话说上次讲到胡同巷里的弄堂,自搬到这里之后,对妹妹的记忆也逐渐深刻,那时她便也开始有意识的说话走路,不再是襁褓中的闹哭鬼。在印象中,我妹可算是不折不扣的“跟屁虫”,我走哪儿都有她跟随其后,这倒不是我逼迫她如此,而是爹娘下的圣旨。当然,虽说是个“忠实”的小跟班,不过终究是我妹,所以潜意识还需担负起作哥的责任。
记得弄堂后面就是钢筋混凝土的高楼居民房,在楼下不远处有个小花园。此花园甚小,非圆即长,估摸一百五十米长,二十米宽,周围装潢不错,有几项健身器材,认不出名称,有踢腿的,拉身的,转手的,先前是没有的,后来才安装。花园并未栽种花木,只见有数十株开得茂盛的植物,春天来临,这叶子上会小心翼翼开出花卉,牛奶洗涤的花瓣,点缀其中的米黄色花蕊,几丝幽香,不大喜欢。在渝生活十五年又载,大街小巷皆能见此植物,好笑之事,至今也唤不出名字。
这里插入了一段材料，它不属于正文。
EMBL GEMs Alloscardovia criceti DSM 17774: Tyrosine metabolism
Organism: Alloscardovia criceti DSM 17774
4 reactions and 2 genes.
The model file names no subsystems; reactions are grouped by the subsystem or pathway that their identifiers have in BiGG, VMH, KEGG or MetaCyc.

1. 4 carboxy 2 hydroxymuconate 6 semialdehyde dehydrogenase (4C2HM6SADH), EC 1.2.1.60
   H2O + NAD+ + 2-Hydroxy-5-carboxymethylmuconate-Semialdehyde → 2 H+ + NADH + 5-Carboxymethyl-2-hydroxymuconate  (cytosol)

2. 5 carboxymethyl 2 hydroxymuconate delta isomerase (5CM2HMUDI), EC 5.3.3.10
   5-Carboxymethyl-2-hydroxymuconate → 5-Carboxy-2-oxohept-3-enedioate  (cytosol)

3. 2-hydroxyhepta-2,4-diene-1,7-dioate isomerase (HHDDI)
   2-Hydroxyhepta-2-4-dienedioate ⇌ 2-Oxohept-3-ene-1,7-dioate  (cytosol)
   Genes: WP_018143370.1

4. 2-oxo-hept-3-ene-1,7-dioate hydratase (OHEDH), EC 4.2.1.-
   H2O + 2-Oxohept-3-ene-1,7-dioate → 2,4-Dihydroxyhept-2-enedioate  (cytosol)
   Genes: WP_018142549.1

Genes: WP_018143370.1, WP_018142549.1
Glycerophospholipid metabolism in Lachnospiraceae nov ERR1022353
Subsystem of AGORA2 Lachnospiraceae nov ERR1022353, a genome-scale metabolic model of Lachnospiraceae nov ERR1022353, version 2.01. It holds 113 reactions and 25 genes.
Reactions are grouped by the subsystem they have in other AGORA2 strains.

- 14-methyl-hexa-decanoyl-ACP + CoA <=> acyl carrier protein + fa12coa,Anteiso-C17:0 CoA Anteisoheptadecanoyl-CoA in the cytoplasm. 14-methyl-hexa-decanoyl-ACP[acyl-carrier-protein] transferase (EC 2.3.1.180), encoded by ERR1022353.contigs.RAST.CDS.496.
- 2-methylbutanoyl-CoA(4-) + acyl carrier protein <=> 2-methylbutanoyl-ACP,2-methylbutyryl-ACP + CoA in the cytoplasm. 2-methylbutanoyl-CoA[acyl-carrier-protein] transferase (EC 2.3.1.180), encoded by ERR1022353.contigs.RAST.CDS.496.
- 12-methyl-tetra-decanoyl-ACP + CoA <=> acyl carrier protein + fa4coa,Anteiso-C15:0 CoA Anteisopentadecanoyl-CoA in the cytoplasm. 12-methyl-tetra-decanoyl-ACP[acyl-carrier-protein] transferase (EC 2.3.1.180), encoded by ERR1022353.contigs.RAST.CDS.496.
- acyl carrier protein + isobutyryl-CoA(4-) <=> 2-methylpropionyl-ACP,isobutyryl-ACP + CoA in the cytoplasm. 2-methylpropionyl-CoA[acyl-carrier-protein] transferase (EC 2.3.1.180), encoded by ERR1022353.contigs.RAST.CDS.496.
- 14-methyl-pentadecanoyl-ACP + CoA <=> acyl carrier protein + fa6coa,Iso-C16:0 CoA Isohexadecanoyl-CoA in the cytoplasm. 14-methyl-pentadecanoyl-ACP[acyl-carrier-protein] transferase (EC 2.3.1.180), encoded by ERR1022353.contigs.RAST.CDS.496.
- 15-methyl-hexa-decanoyl-ACP + CoA <=> acyl carrier protein + fa11coa, Iso-C17:0 CoA Isoheptadecanoyl-CoA in the cytoplasm. 15-methyl-hexa-decanoyl-ACP[acyl-carrier-protein] transferase (EC 2.3.1.180), encoded by ERR1022353.contigs.RAST.CDS.496.
- 13-methyl-tetra-decanoyl-ACP + CoA <=> acyl carrier protein + fa3coa,Iso-C15:0 CoA Isopentadecanoyl-CoA in the cytoplasm. 13-methyl-tetra-decanoyl-ACP[acyl-carrier-protein] transferase (EC 2.3.1.180), encoded by ERR1022353.contigs.RAST.CDS.496.
- 12-methyl-tridecanoyl-ACP + CoA <=> acyl carrier protein + fa1coa,Iso-C14:0 CoA Isotetradecanoyl-CoA in the cytoplasm. 12-methyl-tridecanoyl-ACP[acyl-carrier-protein] transferase (EC 2.3.1.180), encoded by ERR1022353.contigs.RAST.CDS.496.
- acyl carrier protein + Isovaleryl-CoA <=> 3-methylbutanoyl-ACP,isovaleryl-ACP + CoA in the cytoplasm. 3-methylbutanoyl-CoA[acyl-carrier-protein] transferase (EC 2.3.1.180), encoded by ERR1022353.contigs.RAST.CDS.496.
- CoA + Palmitoyl-ACP (n-C16:0ACP) <=> acyl carrier protein + Palmitoyl-CoA (n-C16:0CoA) in the cytoplasm. hexadecanoyl-ACP[acyl-carrier-protein] transferase (EC 2.3.1.180), encoded by ERR1022353.contigs.RAST.CDS.496.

起初这所谓的花园只是一块并未开发的平地,还有许多或散或乱堆放的红砖。有一段时光,我和妹妹在这里玩起了堆房子。顾名思义,即将一块又一块的砖头叠放一起,筑成一座小房子。左墙,右墙,后墙,而前面便不用理睬,因为这是进入房子的门,而关于屋顶,我们会寻找到硬纸木板,然后再在其上放几块红砖,假装是屋顶的样子,完毕,亦会饶有兴趣的欣赏一番。一个房子只能容纳一人,有时淫雨霏霏便会钻进去,任凭雨水打湿红砖和屋顶。记忆中,好长一段时间全是在自建小屋里度过,偶尔被红砖头擦出了伤,也止不住疯狂盖房的兴奋。